Laut China Selatan kembali bergolak. Pekan ini, akhir Mei 2025, sebuah kapal induk raksasa Amerika Serikat, USS Nimitz (CVN-68), membelah perairan Laut China Selatan. Dari dek kapal, jet tempur F/A-18 Super Hornet melesat satu per satu. Seolah-olah, mereka mengirimkan pesan kepada dunia. "Amerika kembali ke laut yang disengketakan, dan kali ini—dengan lebih banyak kekuatan".
Tapi, lawan bebuyutannya tak tinggal diam. China langsung menjawab manuver militer AS. Bukan dengan kata-kata, tapi dengan aksi. Pembom strategis H-6 yang mampu membawa hulu ledak nuklir diterbangkan dan ditempatkan di Pulau Woody, wilayah yang mereka klaim dalam Nine-Dash Line.
Bayangan perang pun menebal. Ini bukan hanya pertarungan atas karang dan pasir. Ini tentang peta dunia.
Laut China Selatan menyimpan lebih dari sekadar gelombang. Sekitar 30% perdagangan dunia—setara $3 triliun per tahun—melewati jalur ini. Lebih dari 80% impor energi China juga bergantung pada perairan ini. Maka ketika Beijing membangun pulau buatan dan landasan militer di sana, itu bukan hanya geopolitik. Itu adalah soal hidup dan mati.
Namun, klaim China atas 80% wilayah laut ini lewat peta nine-dash line bertabrakan dengan hukum laut internasional. Putusan Mahkamah Arbitrase Internasional di Den Haag tahun 2016 menyatakan klaim itu tidak sah. Tapi Beijing tetap melanjutkan ekspansinya—tanpa peduli.
Amerika Serikat tidak memiliki klaim teritorial di sana. Mereka hanya membawa bendera prinsip: freedom of navigation. Di balik jargon itu, tersimpan realitas strategi yakni, mencegah dominasi China di Asia, menjaga keseimbangan, dan mengamankan sekutu-sekutu seperti Filipina, Vietnam, bahkan Taiwan.

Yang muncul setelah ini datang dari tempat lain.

6. FACOAL160(ISO) (rxn05250_c0), EC 6.2.1.2, 6.2.1.3
   ATP + CoA + fa6 -> PPi + AMP + fa6coa  (cytosol)
   Genes: FZTC01000020_1_99 or FZTC01000034_1_26

7. FACOAL170(anteiso) (rxn05251_c0), EC 6.2.1.2, 6.2.1.3
   ATP + CoA + fa12 -> PPi + AMP + fa12coa  (cytosol)
   Genes: FZTC01000020_1_99 or FZTC01000034_1_26

8. FACOAL170(ISO) (rxn05252_c0), EC 6.2.1.2, 6.2.1.3
   ATP + CoA + fa11 -> PPi + AMP + fa11coa  (cytosol)
   Genes: FZTC01000020_1_99 or FZTC01000034_1_26

9. (3R)-3-Hydroxybutanoyl-[acyl-carrier-protein] hydro-lyase (rxn05329_c0), EC 4.2.1.59
   (R)-3-Hydroxybutanoyl-[acyl-carrier protein] -> H2O + But-2-enoyl-[acyl-carrier protein]  (cytosol)
   Genes: FZTC01000014_1_346 or FZTC01000015_1_914

10. Butyryl-[acyl-carrier protein]:malonyl-CoA C-acyltransferase(decarboxylating, oxoacyl- and enoyl-reducing and thioester-hydrolysing) (rxn05353_c0), EC 1.3.1.10, 1.3.1.104, 1.3.1.39
   H+ + NADPH + But-2-enoyl-[acyl-carrier protein] -> NADP + Butyryl-ACP  (cytosol)
   Genes: FZTC01000017_1_367

11. butyryl-[acyl-carrier protein]:malonyl-[acyl-carrier-protein] C-acyltransferase (decarboxylating) (rxn05346_c0), EC 2.3.1.179, 2.3.1.41
   H+ + Butyryl-ACP + Malonyl-acyl-carrierprotein- -> CO2 + 3-Oxohexanoyl-[acp] + ACP  (cytosol)
   Genes: FZTC01000012_1_165 or FZTC01000015_1_62 or FZTC01000015_1_66 or FZTC01000017_1_188 or FZTC01000017_1_192 or FZTC01000020_1_99 or FZTC01000022_1_248 or FZTC01000034_1_26

12. (3R)-3-Hydroxyhexanoyl-[acyl-carrier-protein]:NADP+ oxidoreductase (rxn05337_c0), EC 1.1.1.100
   NADP + D-3-Hydroxyhexanoyl-[acp] <-> H+ + NADPH + 3-Oxohexanoyl-[acp]  (cytosol)
   Genes: FZTC01000017_1_190 or FZTC01000020_1_99 or FZTC01000034_1_26 or FZTC01000034_1_28

13. 3-hydroxyacyl-[acyl-carrier-protein] dehydratase (n-C4:0) (rxn07981_c0), EC 4.2.1.59
   (R)-3-Hydroxyacyl-[acyl-carrier protein] <-> H2O + But-2-enoyl-[acyl-carrier protein]  (cytosol)
   Genes: FZTC01000014_1_346 or FZTC01000015_1_914

14. (3R)-3-Hydroxybutanoyl-[acyl-carrier-protein] hydro-lyase (rxn05330_c0), EC 4.2.1.59
   D-3-Hydroxyhexanoyl-[acp] <-> H2O + (2E)-Hexenoyl-[acp]  (cytosol)
   Genes: FZTC01000014_1_346 or FZTC01000015_1_914 or FZTC01000020_1_99 or FZTC01000034_1_26

15. Hexanoyl-[acyl-carrier protein]:oxoacyl- and enoyl-reducing and thioester-hydrolysing) (rxn05357_c0), EC 1.3.1.10, 1.3.1.104, 1.3.1.39
   H+ + NADPH + (2E)-Hexenoyl-[acp] -> NADP + Hexanoyl-ACP  (cytosol)
   Genes: FZTC01000017_1_367 or FZTC01000020_1_99 or FZTC01000034_1_26

16. hexanoyl-[acyl-carrier protein]:malonyl-[acyl-carrier-protein] C-acyltransferase (decarboxylating) (rxn05350_c0), EC 2.3.1.179, 2.3.1.41
   H+ + Hexanoyl-ACP + Malonyl-acyl-carrierprotein- -> CO2 + 3-oxooctanoyl-acp + ACP  (cytosol)
   Genes: FZTC01000012_1_165 or FZTC01000015_1_62 or FZTC01000015_1_66 or FZTC01000017_1_188 or FZTC01000017_1_192 or FZTC01000020_1_99 or FZTC01000022_1_248 or FZTC01000034_1_26

17. (3R)-3-Hydroxyoctanoyl-[acyl-carrier-protein]:NADP+ oxidoreductase (rxn05341_c0), EC 1.1.1.100
   NADP + (R)-3-Hydroxyoctanoyl-[acyl-carrier protein] <-> H+ + NADPH + 3-oxooctanoyl-acp  (cytosol)
   Genes: FZTC01000017_1_190 or FZTC01000020_1_99 or FZTC01000034_1_26 or FZTC01000034_1_28

18. (3R)-3-Hydroxypalmitoyl-[acyl-carrier-protein] hydro-lyase (rxn05332_c0), EC 4.2.1.59
   R-3-hydroxypalmitoyl-acyl-carrierprotein- <-> H2O + (2E)-Hexadecenoyl-[acp]  (cytosol)
   Genes: FZTC01000014_1_346 or FZTC01000015_1_914 or FZTC01000020_1_99 or FZTC01000034_1_26

19. Hexadecanoyl-[acyl-carrier protein:malonyl-CoA C-acyltransferase(decarboxylating, oxoacyl- and enoyl-reducing and thioester-hydrolysing) (rxn05354_c0), EC 1.3.1.10, 1.3.1.104, 1.3.1.39
   H+ + NADPH + (2E)-Hexadecenoyl-[acp] -> NADP + hexadecanoyl-acp  (cytosol)
   Genes: FZTC01000017_1_367 or FZTC01000020_1_99 or FZTC01000034_1_26

20. trans hexadecenoyl-[acp] reductase (NADPH, B-specific) (rxn08393_c0), EC 1.3.1.10, 1.3.1.104, 1.3.1.39
   H+ + NADPH + (2E)-Hexadecenoyl-[acp] <-> NADP + Palmitoyl-ACP  (cytosol)
   Genes: FZTC01000017_1_367

21. 3-oxoacyl-[acyl-carrier-protein] synthase (n-C18:0) (rxn08001_c0), EC 2.3.1.179, 2.3.1.41
   H+ + Malonyl-acyl-carrierprotein- + Palmitoyl-ACP -> CO2 + ACP + 3-Oxooctadecanoyl-[acyl-carrier protein]  (cytosol)
   Genes: FZTC01000012_1_165 or FZTC01000015_1_62 or FZTC01000015_1_66 or FZTC01000017_1_192 or FZTC01000022_1_248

Dari sisi China, semua ini dilihat sebagai pengepungan. Sebuah upaya menghambat kebangkitannya. Dengan kata lain, Laut China Selatan adalah dinding pertama dari “Tembok Besar Maritim” mereka.
Dan ketika USS Nimitz masuk bersama armada tempur lainnya—diikuti oleh latihan perang simultan di utara oleh USS George Washington—Beijing pun menuding balik. “Provokasi. Ancaman kedaulatan,” kata juru bicara PLA.
Data dan Kekuasaan: Siapa Menguasai Apa?
| Elemen Strategis | Kepentingan China | Kepentingan AS |
|---|---|---|
| Minyak dan Gas | Eksplorasi cadangan migas bawah laut | Tidak signifikan langsung, tapi strategis |
| Jalur Pelayaran | Jalur suplai energi vital | 30% perdagangan global melewati jalur ini |
| Dominasi Maritim | Blue-water navy & pengaruh Asia Tenggara | Menahan pengaruh China, menjaga sekutu |
| Wilayah Sengketa | Nine-Dash Line + pulau buatan (Spratly, Paracel) | UNCLOS dan hak navigasi internasional |
Di forum keamanan Shangri-La Dialogue di Singapura, Menhan AS Pete Hegseth menyebut ancaman invasi ke Taiwan sebagai "nyata dan segera." Di saat bersamaan, citra satelit menangkap pembom H-6 di pulau sengketa. Simbol-simbol itu berbicara, bahwa dunia sedang menyusun ulang posisi. Seolah panggung perang dingin kini berpindah dari Eropa Timur ke Asia Tenggara.
Dan rakyat sipil—nelayan Filipina yang ditabrak kapal penjaga pantai China, nelayan Vietnam yang takut ditangkap, pedagang Indonesia yang khawatir ekspor tertahan—semua jadi saksi bisu pertarungan para raksasa ini. Akankah perang dunia ketiga meletus tahun ini?